Pyrroloquinoline quinone is a quinone described as a cofactor for many bacterial dehydrogenases and is reported to exert an effect on metabolism in mammalian cells/ tissues. Pyrroloquinoline quinone is present in the diet being available in foodstuffs, conferring the potential of this compound to be supplemented by dietary administration.
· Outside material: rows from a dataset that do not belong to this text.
Organism: Drosophila melanogaster
Source: FlyEnrichr library GO Molecular Function 2018
Set type: genes annotated to a Gene Ontology molecular function

Genes (37):
- Sxl (Sex lethal)
- smg (smaug)
- Hrb27C (Heterogeneous nuclear ribonucleoprotein at 27C)
- bam (bag of marbles)
- orb (oo18 RNA-binding protein)
- bcd (bicoid)
- Vps36 (Vacuolar protein sorting 36)
- brat (brain tumor)
- TBPH (TAR DNA-binding protein-43 homolog)
- cocoon (cocoon)
- shep (alan shepard)
- D (Dichaete)
- bsf (bicoid stability factor)
- bol (boule)
- stau (staufen)
- Tis11 (Tis11 zinc finger protein)
- vas (vasa)
- sqd (squid)
- pAbp (poly(A) binding protein)
- Dp1 (Dodeca-satellite-binding protein 1)
- how (held out wings)
- CG9705 (uncharacterized protein)
- Cpsf160 (Cleavage and polyadenylation specificity factor 160)
- rump (rumpelstiltskin)
- Rbp4 (RNA-binding protein 4)
- Unr (Upstream of N-ras)
- pum (pumilio)
- CG4612 (uncharacterized protein)
- apt (apontic)
- Fmr1 (Fragile X messenger ribonucleoprotein 1)
- Imp (IGF-II mRNA-binding protein)
- orb2 (orb2)
- heph (hephaestus)
- bru1 (bruno 1)
- Sbp2 (SECIS-binding protein 2)
- Rbfox1 (RNA-binding Fox protein 1)
- ssx (sister-of-Sex-lethal)

Gene set: mRNA 3'-UTR binding (GO:0003730)
Gene set: chromosome condensation
Species: Homo sapiens
Database: Harmonizome dataset GO Biological Process Annotations 2023
Description: The progressive compaction of dispersed interphase chromatin into threadlike chromosomes prior to mitotic or meiotic nuclear division, or during apoptosis, in eukaryotic cells. (Gene Ontology, GO_0030261)
Link: http://amigo.geneontology.org/amigo/term/GO_0030261
Set type: biological process
Association: gene-biological process associations from curated gene annotations
Measurement: association by literature curation

Genes (33):
H1-6, H1-4, H1-2, TOP2A, NUSAP1, KMT5A, SMC4, H1-7, GPER1, NCAPD3, PHF13, NCAPG, CDCA5, H1-5, H1-8, DFFB, TENT4A, H1-0, SMC2, H1-1, PLK1, AKAP8L, H1-10, NCAPH, ACIN1,
NCAPH2, H1-3, H1-9P, TTN, AIFM1, CHMP1A, ERN2, NCAPD2
ACTR3B, ENSG00000289146, ENSG00000217825, INSIG1, INSIG1-DT, RBM33, LOC389602, LINC00244, NOM1, VIPR2, ZNF596, ENSG00000223508, AC004908.2, FBXO25, AC245164.2, ENSG00000253853, LINC03021, MCPH1, MCPH1-DT, AGPAT5, ENSG00000249898, MIR4659A, MIR4659B, LOC124901872, LINC02950,
ENSG00000289622, PPP1R3B, TNKS, ENSG00000253695, PINX1, LOC729732, ENSG00000284613, LONRF1, PDGFRL, AP006248.6, MTUS1, NAT1, LOC124900256, INTS10, LZTS1, XPO7, BMP1, POLR3D, MIR320A, PEBP4-AS1, CHILL1, TNFRSF10D, TNFRSF10A, TNFRSF10A-DT, CHMP7,
ENTPD4, ENSG00000253390, SLC25A37, MIR6876, BNIP3L, SDAD1P1, CCDC25, ELP3, DUSP4, ENSG00000285601, LOC107986935, SARAF, AC044849.1, LEPROTL1, ENSG00000289334, GTF2E2, NRG1, POFUT3, ENSG00000233170, PLPBP, ADGRA2, BRF2, DDHD2, AC084024.4, PLPP5,
LINC03042, TACC1, GOLGA7, AC009630.2, AC103724.3, RNF170, HOOK3, MIR4469, FNTA, HGSNAT, ENSG00000248347, ENSG00000253817, ENSG00000290028, MCM4, PRKDC, TCEA1, LYPLA1, XKR4-AS1, SDCBP, NSMAF, ENSG00000251396, AC068389.1, YTHDF3, ENSG00000270673, MTFR1,
PDE7A, ENSG00000272192, ARFGEF1, ARFGEF1-DT, SLCO5A1, SLCO5A1-AS1, NCOA2, LACTB2, XKR9, ENSG00000285579, EYA1, RDH10, RPL7, STAU2, UBE2W, ENSG00000258677, ENSG00000286113, TMEM70, JPH1, GDAP1, AC103952.1, IL7, ENSG00000285744, LOC105375924, FABP5,
ENSG00000254027, PMP2, IMPA1, CHMP4C, SNX16, LINC02235, LRRCC1, CA13, ENSG00000258256, C8orf88, TRIQK, RBM12B, RBM12B-DT, RBM12B-AS1, TMEM67, PDP1, MIR378D2HG, MIR378D2, VIRMA, VIRMA-DT, NDUFAF6, CCNE2, CFAP418, CFAP418-AS1, MTERF3,
PTDSS1, RPL30, ENSG00000288752, POP1, RIDA, VPS13B, VPS13B-DT, FBXO43, ENSG00000253666, AP000424.2, ZNF706, NCALD, LOC124902079, RRM2B, ENSG00000246263, LOC101927245, ENSG00000253669, RPL5P24, CSMD3, AC055788.1, LOC105375713, ENSG00000225885, CCN3, MTBP, MRPL13,
AC068228.3, SACK1A, NTAQ1, FAM91A1, TYW2, LINC00861, SOD1P3, LRATD2, ENSG00000253438, CASC8, AC104370.1, PVT1, MIR1204, CYRIB, ENSG00000253720, ENSG00000200304, LOC124902027, LOC124902026, TMEM71, AC105180.1, AC105180.2, ENSG00000278454, MIR30D, AC083843.2, ENSG00000289405,
TRAPPC9, AGO2, ENSG00000280303, DENND3-AS1, SLC45A4, PTP4A3, MROH5, LOC124902031, LINC00051, GLI4, ZNF696, ENSG00000272172, ZC3H3, RN7SKP175, AC067930.8, EEF1D, TIGD5, GFUS, SCRIB, PUF60, ENSG00000287222, SHARPIN, MAF1, HSF1, BOP1,
TONSL, KIFC2, TMEM276-ZFTRAF1, TMEM276, SLC33A2, ZNF7, ZNF250, ZNF252P-AS1, ZNF252P, KANK1, SMARCA2, VLDLR, VLDLR-AS1, AK3, AL353151.2, RCL1, ENSG00000220937, PDCD1LG2, BRD10, MIR4665, RANBP6, UHRF2, GLDC, MAHAC, ENSG00000291185,
PSIP1, CCDC171, SAXO1, RRAGA, PLIN2, DENND4C, ACER2, AL391834.3, MLLT3, AL353732.1, CDKN2B-AS1, CDKN2B, LINC01241, CAAP1, AL451123.2, MOB3B, ENSG00000285103, C9orf72, ACO1, TZMP1, B4GALT1, B4GALT1-AS1, NOL6, ENSG00000228352, NUDT2,
KIF24, ENSG00000288583, TESK1, ENSG00000288586, LOC101926948, ARHGEF39, CREB3, TLN1, MIR6853, AL133410.2, SPAG8, FAM221B, ENSG00000285645, HRCT1, AL135841.1, GNE, MELK, PAX5, ENSG00000232920, ZCCHC7, LOC105376034, ZBTB5, POLR1E, DCAF10, LOC124906869,
ZNG1E, LINC01506, PABIR1, FXN, ENSG00000285130, PTAR1, AL451127.2, OSTF1, GNA14-AS1, PSAT1, TLE4, RPS6P12, GKAP1, LOC124900638, HNRNPK, ISCA1, CKS2, ENSG00000231799, SEMA4D, ENSG00000285907, AL355607.1, SPTLC1, IARS1, IPPK, BICD2,
SUSD3, PTPDC1, MIRLET7A1HG, ZNF169, LINC02603, SLC71A2, AOPEP, AL157936.1, PTCH1, ERCC6L2-AS1, ERCC6L2, LOC158434, ZNF367, AL133477.2, ZNF782, SLC71A3P, MIR1302-8, TMOD1, TSTD2, NCBP1, TRIM14, CORO2A, ENSG00000277465, NR4A3, RNF20,
PGAP4, SMC2, FSD1L, MIR8081, RAD23B, PTPN3, PALM2AKAP2, ENSG00000259953, SUSD1, ENSG00000225513, PTBP3, KIAA1958, ENSG00000230185, SLC31A2, PRPF4, CDC26, AL162727.1, WHRN, ATP6V1G1, ENSG00000230284, DELEC1, TLR4, ENSG00000285082, FBXW2, B3GALT9,
TRAF1, GSN, TTLL11, ZBTB6, ZBTB26, AL162724.1, NEK6, NR6A1, ENSG00000289285, SCAI, PPP6C, MVB12B, ZBTB43, SH2D3C, PIP5KL1, DPM2, EEIG1, SLC25A25, NAIF1, ENSG00000234771, PTGES2, PTGES2-DT, BBLN, SLC27A4, URM1,
SPTAN1, LOC101929270, NUP188, DOLK, MIGA2, DOLPP1, AL592211.2, PTPA, AL353803.4, NTMT1, TOR1A, ENSG00000288956, AL158207.2, FUBP3, EXOSC2, ENSG00000289000, POMT1, RAPGEF1, TTF1, AK8, SPACA9, TSC1, GFI1B, MIR548AW, RALGDS,
SURF1, SURF2, ADAMTS13, BRD3, WDR5, ENSG00000273249, MRPS2, PIERCE1, CAMSAP1, ENSG00000238058, UBAC1, INPP5E, MIR4673, SNHG7, LCN10, TMEM141, ENSG00000272896, CCDC183-AS1, EDF1, TRAF2, MIR4479, FBXW5, C8G, SAPCD2, DPP7,
TUBB4B, NELFB, BX255925.4, NRARP, ZMYND19, EHMT1, ARRDC1-AS1, GTPBP6, AKAP17A, STS, PUDP, MIR4767, SHROOM2, TMSB4X, LOC105373133, AC079171.1, PIGA, PHKA2, ENSG00000286724, PDHA1, EIF1AX, RPS6KA3, ENSG00000289472, SNRPEP9, ENSG00000228933,
TAB3, TSPAN7, ATP6AP2, CXorf38, KDM6A, ENSG00000231566, JADE3, ENSG00000288759, NDUFB11, RBM10, UBA1, ZNF41, ENSG00000196741, SYN1, CFP, UXT, UXT-AS1, LOC100419784, ENSG00000188459, ZNF81, EBP, ENSG00000286268, AC115618.1, WAS, SUV39H1,
AC231533.1, PQBP1, TIMM17B, PIM2, GRIPAP1, PRAF2, ENSG00000288053, PRICKLE3, CLCN5, NUDT11, MAGED1, HUWE1, GNL3L, MAGED2, APEX2, UBQLN2, SPIN2B, AL022157.1, ZC3H12B, ZC4H2, ENSG00000226820, EFNB1, IGBP1, IL2RG, ENSG00000285171,
MED12, LOC107985688, ZMYM3, NONO, INGX, OGT, CXCR3, PIN4, HDAC8, ENSG00000285547, CHIC1, MAP2K4P1, JPX, ENSG00000274430, ENSG00000276784, RLIM, ABCB7, COX7B, RTL3, GPR174, ITM2A, APOOL, KLHL4, LOC124905233, DIAPH2,
CSTF2, TIMM8A, RPL36A, RPL36A-HNRNPH2, GLA, HNRNPH2, ARMCX6, BEX4, AMMECR1, ALG13, ENSG00000220541, DOCK11, SLC25A5, SLC25A5-AS1, STEEP1, NKRF, ENSG00000289864, MIR766, SEPTIN6, ENSG00000279601, RNF113A, NDUFA1, NKAP, CUL4B, C1GALT1C1,
THOC2, SH2D1A, SMARCA1, SASH3, BCORL1, ZNF280C, SLC25A14, RBMX2, FIRRE, RAP2C, RAP2C-AS1, MBNL3, PABIR2, ZNF449, ZNF75D, SAGE1, CT45A10, RBMX, FMR1, FMR1-AS1, ENSG00000274086, EOLA1, ENSG00000241489, LOC100420321, EOLA2,
EOLA2-DT, CD99L2, VMA21, AF274853.1, MAGEA10, ENSG00000231937, LOC100533997, NSDHL, CETN2, ABCD1, BCAP31, MIR3202-1, MIR3202-2, FLNA, EMD, DNASE1L1, TAFAZZIN, ATP6AP1, ATP6AP1-DT, SLC10A3, G6PD, IKBKG, DKC1, CMC4, BRCC3,
MTCP1, AC006157.1, KDM5D, KDM5D-DT, EIF1AY, TTTY10

Transcription factor: RBPJ (recombination signal binding protein for immunoglobulin kappa J region)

Pyrroloquinoline quinone's nutritional role in mammalian health is supported by the extensive deficits in reproduction, growth, and immunity resulting from the dietary absence of pyrroloquinoline quinone, and as such, pyrroloquinoline quinone has been considered as a “new vitamin”. Although the classification of pyrroloquinoline quinone as a vitamin needs to be properly established, the wide range of benefits for health provided has been reported in many studies. In this respect, pyrroloquinoline quinone seems to be particularly involved in regulating cell signaling pathways that promote metabolic and mitochondrial processes in many experimental contexts, thus dictating the rationale to consider pyrroloquinoline quinone as a vital compound for mammalian life. Through the regulation of different metabolic mechanisms, pyrroloquinoline quinone may improve clinical deficits where dysfunctional metabolism and mitochondrial activity contribute to induce cell damage and death. Pyrroloquinoline quinone has been demonstrated to have neuroprotective properties in different experimental models of neurodegeneration, although the link between pyrroloquinoline quinone-promoted metabolism and improved neuronal viability in some of such contexts is still to be fully elucidated. Here, we review the general properties of pyrroloquinoline quinone and its capacity to modulate metabolic and mitochondrial mechanisms in physiological contexts. In addition, we analyze the neuroprotective properties of pyrroloquinoline quinone in different neurodegenerative conditions and consider future perspectives for pyrroloquinoline quinone's potential in health and disease.